EXERCISE: When a line of the entries contains "regulated", please list that line.

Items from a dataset

# Roflumilast-17 mg/kg in CMC-Rat-Heart-3d

Organism: Rattus norvegicus
Source: Enrichr library DrugMatrix
Set type: genes differentially expressed in rat or human cells and tissues after a compound
Resource: https://ntp.niehs.nih.gov/drugmatrix/

Up-regulated or higher (289):
Bzw2, Olig1, Rnase4, Vamp5, Nomo1, Cox6a2, Eef1g, Dcn, Ybx1, Hipk1, Ets2, Ybx3, Pde4dip, C1qbp, Nudt4, Arl2bp, Sik1, Tubb4b, Sod1, Egln1, Nol3, Mfge8, Ppfibp1, Penk, Nr0b2,
Tsc22d1, Acss2, Carhsp1, Scp2, Tyrobp, Cr1l, Psmd2, Pbld1, Acadl, Akr1a1, Rps19, Ube2b, Rhoa, Sorbs1, Fhl1, Txnip, Klc1, Retsat, Hadhb, Ndufs2, Anp32e, Cd63, Palm2akap2, Rpl10a, Ramp2,
Nfe2l2, Cd53, Hmgn1, Tnni3, Rps8, Ndufa5, Tmed9, Cblb, Mat2b, RT1-Da, Lmcd1, Mypn, Psmd4, Jam2, C1qb, Bud31, Clic2, Dab2ip, S100a9, Thtpa, Oas1k, Rps20, Etfb, Ivd, Atp5f1a,
Rhot1, Armc10, Ivns1abp, Trappc13, Slc25a4, Rps17, Rps11, Itga7, Hp, Ctsf, Ctsl, Rock2, Fgl2, Slc40a1, Aldh6a1, Napa, Plat, Msl1, Mrfap1, Cdc50a, Tor1aip1, Klf4, Nudt7, Clpx, Fam107a,
Lyve1, Cpne8, Crem, Snx5, Herpud1, Atp6v1c1, Btf3, Rpsa, Decr1, Cib1, Slpi, Gpihbp1, Gstp1, Fcgrt, Tacr1, Fkbp5, Bag3, Rab11a, Tmem50a, C1qa, Acox1, Thada, Esam, Cpt1a, Serpina3n,
Rack1, Tmem256, Ccl6, Rab11b, Lgals3, Tsc22d3, Mgp, Med1, Rps6, Pdlim5, Etf1, Hmga2, Acaa2, Ctla2a, Cd320, Ece1, Cavin3, Prodh1, Csrp3, Sec31a, Cd36, Tmem252, Rpl21, Spsb1, Cpt1b,
Adamts1, Slc4a1ap, Ak3, Rps3a, Tcp1, Nme2, Use1, Reg3g, Wbp2, Ldhb, Anxa5, Cnppd1, Ifngr1, Vps25, Bri3, Hnrnpa1, Eif5, Xdh, Cox8b, Cdc42ep4, Pdlim1, Ctss, Sesn1, Gpc1, Entrep1,
Mgst1, Qki, Pdk4, Dsp, Lrp1, Pnpla2, RGD1561181, Eef1b2, Tcp11l2, Rab11fip5, Hspb7, Npm1, Cyp4b1, Cisd1, LOC120101643, Ppp1cb, Serping1, Itm2c, Wbp1l, Glul, Plac8, Ypel3, Nedd4, Tspan12, Anxa1,
Tnnt2, C1qc, Cops9, Cdk11bl1, Stmp1, Csgalnact2, Acsl4, Gfpt2, Prr13, Rexo2, Rps15, Sult1a1, Pck1, Id1, Rrad, Cast, Ccdc47, Cpd, Ppp2ca, Lrg1, Clu, Pnp, Cyp2e1, Parm1, Eif3g,
Snw1, Pmpca, Rpl29, Tmed10, Tgoln2, Emc3, Enc1, Rpl10, Rgs2, Gabarap, Myot, Cebpd, Stat3, Pigu, Rapgef5, Prps1, Atp6ap2, Cdk19, Nnt, Pcbp1, Vwf, Amfr, Itgb1, Pdp1, Slc25a30,
Cct2, Txn1, Ap1s2, Gal, Rpl39, Fam162a, Dst, Tgm2, Terf2ip, Gbe1, Fth1, Tpt1, Rpl23, Cryab, Eif3h, Zfp36l1, Hmox1, Pecr, Bfar, Ddc, Nrbp2, LOC494529, Htra3, Ndrg1, Lcn2,
Trim72, Zfp36l2, Enpp3, Hprt1, Klhl41, C17h6orf62-ps1, LOC690109, Rbm8a, Ndufb11, Lyz2, Eif4ebp1, Clic5, Lamtor2, Gda

Down-regulated or lower (311):
Mmp15, Idh3a, Hopx, Atp5mc1, Col4a5, Sert1, Mrps14, Uqcrc2, Pcolce, Iqsec2, Atp5f1c, Ehd4, Acadm, Cav1, Myh11, Smap2, Dnpep, Ndufb10, Pcsk6, Hspa8, Banf1, Pacsin2, Rnpep, Casq2, Bckdhb,
Gfm1, Mrps16, Pklr, Arid2, Araf, Spop, Sparc, Unc119, Cd74, Ca3, Cs, Nrep, Ctbp1, RGD1565889, Ppif, Akr1b1, Miga2, Acta1, Hspb8, Tsc22d4, Atf3, Coq10a, Smpd1, Atp1b1, Mrpl45,
Dcxr, Jup, LOC100910973, Dlc1, Sdcbp, Adora3, Psma4, Loxl1, Smtn, Vegfb, Coq3, Pmp22, Plec, St3gal5, Ppp2r5c, Rangrf, Selenow, Sh3bgr, Mdh1, Sub1, Tns1, Ucp1, Ptgis, Hadh, Bpnt1,
Ankrd10, Inpp5a, Mef2a, Acot13, Ndufb5, Pkp2, Timm10, Tln1, Lgals3bp, Rab3a, Trim35, Efnb3, Tmem38a, Lrpprc, Rxrg, Gpx3, Glod5, Plpp7, Acsl1, Mpc1, Oxa1l, Sln, Gypc, Chordc1, Tppp3,
Lamtor1, Nptxr, Mrps23, Slc38a2, Col1a1, Tuba1b, Smim7, Pla2g5, Eef2, Ndufv2, Dot1l, Cox14, Rcan2, Nid2, Atp5f1d, Dlat, Hhatl, Ckm, Zeb1, Apoe, Wdr1, Fblim1, Rcn3, Postn, Lrrc4b,
Pkdcc, Fbln5, Slc12a7, Tnni3k, Doc2g, Adamtsl4, Pitpnb, Prkra, Mpst, Cavin1, Ccn3, Ppp1r18, Egln3, Hspb6, Uqcrh, Snrnp27, Smad5, Marcks, Rtl8a, Col5a1, Col6a3, Mrpl16, Kgd4, Col6a1, Pgam1,
Fyco1, Khk, Mlip, Ciapin1, Bsg, Rtn2, Prph, Fads3, Lum, Mbd3, Nfib, Hk1, Tpm1, Acy1, Ndufaf3, Ptgr2, Vim, Smarcd3, Plxnd1, Mfn2, Habp4, Hacd1, Cavin2, Nexn, Timm23,
Ldb3, Akt2, Tmem14c, Slc4a3, C20h6orf136, Cox7b, Mrps30, Tmem134, Tmem126a, Fndc1, Btbd1, Atp5pb, Mtx2, Casq1, Tmcc2, Ywhah, Myl3, Mrps9, Raly, Rhoc, Cidea, Mtfp1, Tmem41a, Tagln, Kcnk2,
Alkbh3, LOC100125365, Fuom, Pmm2, Col5a3, Mrpl11, Serbp1, Ppa1, Slc25a3, Fhl2, Abi3bp, Ca14, Ibsp, Hikeshi, Rnf10, Eln, Actn2, Hcfc1r1, Ccdc80, Adprhl1, Pgk1, Popdc1, Cox10, Ccng1, Acta2,
Micos10, Hrc, Dhrs7c, Lamp1, Dnajc15, Mims1, Prdx2, Timm21, Spink8, Scn7a, Lgals1, Immt, Tfrc, Mcrip2, Obscn, Tmem65, Vegfa, Slain2, Pabir1, Mrps25, Sdhd, Ldhal1, Myadm, Hspb3, Rsad2,
Trak2, Alas1, Cfl1, Sptbn1, St3gal6, Ndufb7, Apln, Enpep, Lynx1, Samm50, Phpt1, Serpinh1, Dhrs11, Dennd5a, Selenof, Wsb2, Tpm2, Itgb1bp2, Col14a1, Cox7a2l, Mfap5, Mrpl41, Ltbp4, Irf7, Tspan3,
Mrpl17, Hltf, Arhgap21, Coa5, Phldb1, Ppp1r14c, Bola3, Psmb7, Mcee, Suclg1, Slc2a4, Csrp1, Pgp, Pdlim4, Alas2, Ccn2, Sgcb, Ndufb8, Ccdc141, Hspe1, Macrod1, Sertad1, Cycs, Wls, Mybpc3,
Ndufs7, Cox5a, Akt1, Plpp3, Trak1, Igfbp5, Fbxw5, Dyrk2, Chchd3, Bmal1, Flna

SOLUTION FOR THIS TASK:
Up-regulated or higher (289):
Down-regulated or lower (311):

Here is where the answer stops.